### How to complete this task
Go through the material and pull out every line with the string "Carboxyvinyl" in it.

### Exercise data
•••

Arginine biosynthesis, glutamate => acetylcitrulline => arginine (module M00845, partly present):
Step 1: L-Glutamate => N-Acetyl-L-glutamate. Reaction R00259. No gene of this genome is placed on this step.
Step 2: N-Acetyl-L-glutamate => N-Acetyl-L-glutamate 5-phosphate. ATP + N-Acetyl-L-glutamate <=> ADP + N-Acetyl-L-glutamate 5-phosphate (R02649, EC 2.7.2.8). Catalysed by acetylglutamate kinase: argB (NWE55_07595).
Step 3: N-Acetyl-L-glutamate 5-phosphate => N-Acetyl-L-glutamate 5-semialdehyde. N-Acetyl-L-glutamate 5-semialdehyde + Orthophosphate + NADP+ <=> N-Acetyl-L-glutamate 5-phosphate + NADPH + H+ (R03443, EC 1.2.1.38). Catalysed by N-acetyl-gamma-glutamyl-phosphate reductase: argC (NWE55_07580).
Step 4: N-Acetyl-L-glutamate 5-semialdehyde => N-Acetylornithine. N-Acetylornithine + 2-Oxoglutarate <=> N-Acetyl-L-glutamate 5-semialdehyde + L-Glutamate (R02283, EC 2.6.1.11). Catalysed by acetylornithine/N-succinyldiaminopimelate aminotransferase: NWE55_07585, NWE55_12260.
Step 5: N-Acetylornithine + Carbamoyl phosphate => N-Acetyl-L-citrulline. Reaction R07245. No gene of this genome is placed on this step.
Step 6: N-Acetyl-L-citrulline => L-Citrulline. N-Acetyl-L-citrulline + H2O <=> Acetate + L-Citrulline (R09107, EC 3.5.1.16). Catalysed by acetylornithine deacetylase: NWE55_07600.
Step 7: L-Citrulline + L-Aspartate => N-(L-Arginino)succinate. ATP + L-Citrulline + L-Aspartate <=> AMP + Diphosphate + N-(L-Arginino)succinate (R01954, EC 6.3.4.5). Catalysed by argininosuccinate synthase: argG (NWE55_07575).
Step 8: N-(L-Arginino)succinate => L-Arginine + Fumarate. N-(L-Arginino)succinate <=> Fumarate + L-Arginine (R01086, EC 4.3.2.1). Catalysed by argininosuccinate lyase: argH (NWE55_07605).

Shikimate pathway, phosphoenolpyruvate + erythrose-4P => chorismate (module M00022, partly present):
Step 1: Phosphoenolpyruvate + D-Erythrose 4-phosphate => 2-Dehydro-3-deoxy-D-arabino-heptonate 7-phosphate. Reaction R01826. No gene of this genome is placed on this step.
Step 2: 2-Dehydro-3-deoxy-D-arabino-heptonate 7-phosphate => 3-Dehydroquinate. 2-Dehydro-3-deoxy-D-arabino-heptonate 7-phosphate <=> 3-Dehydroquinate + Orthophosphate (R03083, EC 4.2.3.4). Catalysed by 3-dehydroquinate synthase: aroB (NWE55_15415).
Step 3: 3-Dehydroquinate => 3-Dehydroshikimate. 3-Dehydroquinate <=> 3-Dehydroshikimate + H2O (R03084, EC 4.2.1.10). Catalysed by 3-dehydroquinate dehydratase II: aroQ (NWE55_11310).
Step 4: 3-Dehydroshikimate => Shikimate. Reaction R02413. No gene of this genome is placed on this step.
Step 5: Shikimate => Shikimate 3-phosphate. ATP + Shikimate <=> ADP + Shikimate 3-phosphate (R02412, EC 2.7.1.71). Catalysed by shikimate kinase: NWE55_03210.
Step 6: Shikimate 3-phosphate => 5-O-(1-Carboxyvinyl)-3-phosphoshikimate. Phosphoenolpyruvate + Shikimate 3-phosphate <=> Orthophosphate + 5-O-(1-Carboxyvinyl)-3-phosphoshikimate (R03460, EC 2.5.1.19). Catalysed by 3-phosphoshikimate 1-carboxyvinyltransferase: NWE55_10330.
Step 7: 5-O-(1-Carboxyvinyl)-3-phosphoshikimate => Chorismate. 5-O-(1-Carboxyvinyl)-3-phosphoshikimate <=> Chorismate + Orthophosphate (R01714, EC 4.2.3.5). Catalysed by chorismate synthase: aroC (NWE55_00420).

Phenylalanine biosynthesis, chorismate => phenylpyruvate => phenylalanine (module M00024, partly present):
Step 1: Chorismate <=> Prephenate (R01715, EC 5.4.99.5). Catalysed by chorismate mutase: NWE55_10275.
Step 2: Prephenate => Phenylpyruvate. Prephenate <=> Phenylpyruvate + H2O + CO2 (R01373, EC 4.2.1.51). Catalysed by prephenate dehydratase: NWE55_13840.
Step 3: Phenylpyruvate => L-Phenylalanine. L-Phenylalanine + 2-Oxoglutarate <=> Phenylpyruvate + L-Glutamate (R00694, EC 2.6.1.1, 2.6.1.9). Catalysed by aspartate aminotransferase: NWE55_01480, NWE55_09200; histidinol-phosphate aminotransferase: hisC.

Isoleucine biosynthesis, pyruvate => 2-oxobutanoate (module M00535, partly present):
Step 1: Pyruvate => (R)-2-Methylmalate. Reaction R07399. No gene of this genome is placed on this step.
Step 2: (R)-2-Methylmalate => 2-Methylmaleate. (R)-2-Methylmalate <=> 2-Methylmaleate + H2O (R03896, EC 4.2.1.35). Catalysed by 3-isopropylmalate/(R)-2-methylmalate dehydratase large subunit: leuC (NWE55_11685); 3-isopropylmalate/(R)-2-methylmalate dehydratase small subunit: leuD (NWE55_11680).
Step 3: 2-Methylmaleate => D-erythro-3-Methylmalate. 2-Methylmaleate + H2O <=> D-erythro-3-Methylmalate (R03898, EC 4.2.1.35). Catalysed by 3-isopropylmalate/(R)-2-methylmalate dehydratase large subunit: leuC; 3-isopropylmalate/(R)-2-methylmalate dehydratase small subunit: leuD.
Step 4: D-erythro-3-Methylmalate => 2-Oxobutanoate. 2-Oxobutanoate + CO2 + NADH + H+ <=> D-erythro-3-Methylmalate + NAD+ (R00994, EC 1.1.1.85). Catalysed by 3-isopropylmalate dehydrogenase: leuB (NWE55_11675).

Serine biosynthesis, glycerate-3P => serine (module M00020, partly present):
Step 1: 3-Phospho-D-glycerate <=> 3-Phosphonooxypyruvate. 3-Phospho-D-glycerate + NAD+ <=> 3-Phosphonooxypyruvate + NADH + H+ (R01513, EC 1.1.1.95). Catalysed by D-3-phosphoglycerate dehydrogenase / 2-oxoglutarate reductase: NWE55_07745, NWE55_11725.
Step 2: 3-Phosphonooxypyruvate <=> O-Phospho-L-serine. O-Phospho-L-serine + 2-Oxoglutarate <=> 3-Phosphonooxypyruvate + L-Glutamate (R04173, EC 2.6.1.52). Catalysed by phosphoserine aminotransferase: serC (NWE55_11720).
Step 3: O-Phospho-L-serine => L-Serine. Reaction R00582. No gene of this genome is placed on this step.

Formaldehyde assimilation, ribulose monophosphate pathway (module M00345, partly present):
Step 1: D-Ribulose 5-phosphate + Formaldehyde <=> D-arabino-Hex-3-ulose 6-phosphate. Reaction R05338. No gene of this genome is placed on this step.
Step 2: D-arabino-Hex-3-ulose 6-phosphate <=> D-Fructose 6-phosphate. Reaction R05339. No gene of this genome is placed on this step.
Step 3: D-Fructose 6-phosphate <=> D-Fructose 1,6-bisphosphate. ATP + D-Fructose 6-phosphate <=> ADP + D-Fructose 1,6-bisphosphate (R00756, EC 2.7.1.11). Catalysed by 6-phosphofructokinase 1: pfkA (NWE55_14080).
Step 4: D-Fructose 1,6-bisphosphate <=> D-Glyceraldehyde 3-phosphate. D-Fructose 1,6-bisphosphate <=> Glycerone phosphate + D-Glyceraldehyde 3-phosphate (R01068, EC 4.1.2.13). Catalysed by fructose-bisphosphate aldolase, class II: fbaA (NWE55_10140).

Further reactions:
- 3-Methyl-2-oxobutanoic acid <=> L-Valine. L-Valine + 2-Oxoglutarate <=> 3-Methyl-2-oxobutanoic acid + L-Glutamate (R01214, EC 2.6.1.42). Catalysed by branched-chain amino acid aminotransferase: NWE55_01360, NWE55_11260.
- (S)-3-Methyl-2-oxopentanoic acid <=> L-Isoleucine. L-Isoleucine + 2-Oxoglutarate <=> (S)-3-Methyl-2-oxopentanoic acid + L-Glutamate (R02199, EC 2.6.1.42). Catalysed by branched-chain amino acid aminotransferase: NWE55_01360, NWE55_11260.
- L-Methionine => S-Adenosyl-L-methionine. Orthophosphate + Diphosphate + S-Adenosyl-L-methionine <=> ATP + L-Methionine + H2O (R00177, EC 2.5.1.6). Catalysed by S-adenosylmethionine synthetase: metK (NWE55_12205).
- S-Adenosyl-L-homocysteine => S-Ribosyl-L-homocysteine. S-Adenosyl-L-homocysteine + H2O <=> S-Ribosyl-L-homocysteine + Adenine (R00194, EC 3.2.2.9). Catalysed by adenosylhomocysteine nucleosidase: NWE55_06995.
- N-Acetylornithine => L-Ornithine. N-Acetylornithine + H2O <=> Acetate + L-Ornithine (R00669, EC 3.5.1.16). Catalysed by acetylornithine deacetylase: NWE55_07600.
- 3-(4-Hydroxyphenyl)pyruvate => L-Tyrosine. L-Tyrosine + 2-Oxoglutarate <=> 3-(4-Hydroxyphenyl)pyruvate + L-Glutamate (R00734, EC 2.6.1.1, 2.6.1.9). Catalysed by aspartate aminotransferase: NWE55_01480, NWE55_09200; histidinol-phosphate aminotransferase: hisC.
- L-Arogenate => L-Phenylalanine. L-Arogenate <=> L-Phenylalanine + H2O + CO2 (R00691, EC 4.2.1.51). Catalysed by prephenate dehydratase: NWE55_13840.
- L-Serine + L-Homocysteine => L-Cystathionine. L-Serine + L-Homocysteine <=> L-Cystathionine + H2O (R01290, EC 4.2.1.22). Catalysed by cystathionine beta-synthase: NWE55_11410.
- D-Ribose 5-phosphate => 5-Phospho-alpha-D-ribose 1-diphosphate. ATP + D-Ribose 5-phosphate <=> AMP + 5-Phospho-alpha-D-ribose 1-diphosphate (R01049, EC 2.7.6.1). Catalysed by ribose-phosphate pyrophosphokinase: NWE55_07890.
- 3-Methyl-2-oxobutanoic acid => alpha-Isopropylmalate. alpha-Isopropylmalate + CoA <=> Acetyl-CoA + 3-Methyl-2-oxobutanoic acid + H2O (R01213, EC 2.3.3.13). Catalysed by 2-isopropylmalate synthase: NWE55_11690.
- alpha-Isopropylmalate => (2R,3S)-3-Isopropylmalate. (2R,3S)-3-Isopropylmalate <=> alpha-Isopropylmalate (R10170, EC 4.2.1.33). Catalysed by 3-isopropylmalate/(R)-2-methylmalate dehydratase large subunit: leuC; 3-isopropylmalate/(R)-2-methylmalate dehydratase small subunit: leuD.
- (2R,3S)-3-Isopropylmalate => 4-Methyl-2-oxopentanoate. (2R,3S)-3-Isopropylmalate + NAD+ <=> 4-Methyl-2-oxopentanoate + CO2 + NADH + H+ (R10052, EC 1.1.1.85). Catalysed by 3-isopropylmalate dehydrogenase: leuB.
- L-Aspartate <=> Oxaloacetate. L-Aspartate + 2-Oxoglutarate <=> Oxaloacetate + L-Glutamate (R00355, EC 2.6.1.1). Catalysed by aspartate aminotransferase: NWE55_01480, NWE55_09200.
- L-Aspartate => L-Asparagine. ATP + L-Aspartate + Ammonia <=> AMP + Diphosphate + L-Asparagine (R00483, EC 6.3.1.1). Catalysed by aspartate--ammonia ligase: asnA (NWE55_07465).
- L-Glutamate => L-Glutamine. ATP + L-Glutamate + Ammonia <=> ADP + Orthophosphate + L-Glutamine (R00253, EC 6.3.1.2). Catalysed by glutamine synthetase: NWE55_15450.
- L-Threonine <=> Glycine. L-Threonine <=> Glycine + Acetaldehyde (R00751, EC 4.1.2.48). Catalysed by threonine aldolase: NWE55_12920, NWE55_14590.
- Glycine <=> L-Serine. 5,10-Methylenetetrahydrofolate + Glycine + H2O <=> Tetrahydrofolate + L-Serine (R00945, EC 2.1.2.1). Catalysed by glycine hydroxymethyltransferase: NWE55_16215.
- L-Serine => Pyruvate. L-Serine <=> Pyruvate + Ammonia (R00220, EC 4.3.1.17). Catalysed by L-serine dehydratase: NWE55_02575.
- O-Phospho-L-serine => L-Cysteine. O-Phospho-L-serine + Hydrogen sulfide <=> L-Cysteine + Orthophosphate (R07274, EC 2.5.1.47). Catalysed by cysteine synthase: cysK.
- L-Phenylalanine => L-Tyrosine. Tetrahydrobiopterin + L-Phenylalanine + Oxygen <=> Dihydrobiopterin + L-Tyrosine + H2O (R01795, EC 1.14.16.1). Catalysed by phenylalanine-4-hydroxylase: NWE55_05470.
- L-Histidinol => L-Histidine. L-Histidinol + 2 NAD+ + H2O <=> L-Histidine + 2 NADH + 2 H+ (R01158, EC 1.1.1.23). Catalysed by histidinol dehydrogenase: hisD.
- L-Leucine <=> 4-Methyl-2-oxopentanoate. L-Leucine + 2-Oxoglutarate <=> 4-Methyl-2-oxopentanoate + L-Glutamate (R01090, EC 2.6.1.42). Catalysed by branched-chain amino acid aminotransferase: NWE55_01360, NWE55_11260.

•••

### Answer for this exercise
Step 6: Shikimate 3-phosphate => 5-O-(1-Carboxyvinyl)-3-phosphoshikimate. Phosphoenolpyruvate + Shikimate 3-phosphate <=> Orthophosphate + 5-O-(1-Carboxyvinyl)-3-phosphoshikimate (R03460, EC 2.5.1.19). Catalysed by 3-phosphoshikimate 1-carboxyvinyltransferase: NWE55_10330.
Step 7: 5-O-(1-Carboxyvinyl)-3-phosphoshikimate => Chorismate. 5-O-(1-Carboxyvinyl)-3-phosphoshikimate <=> Chorismate + Orthophosphate (R01714, EC 4.2.3.5). Catalysed by chorismate synthase: aroC (NWE55_00420).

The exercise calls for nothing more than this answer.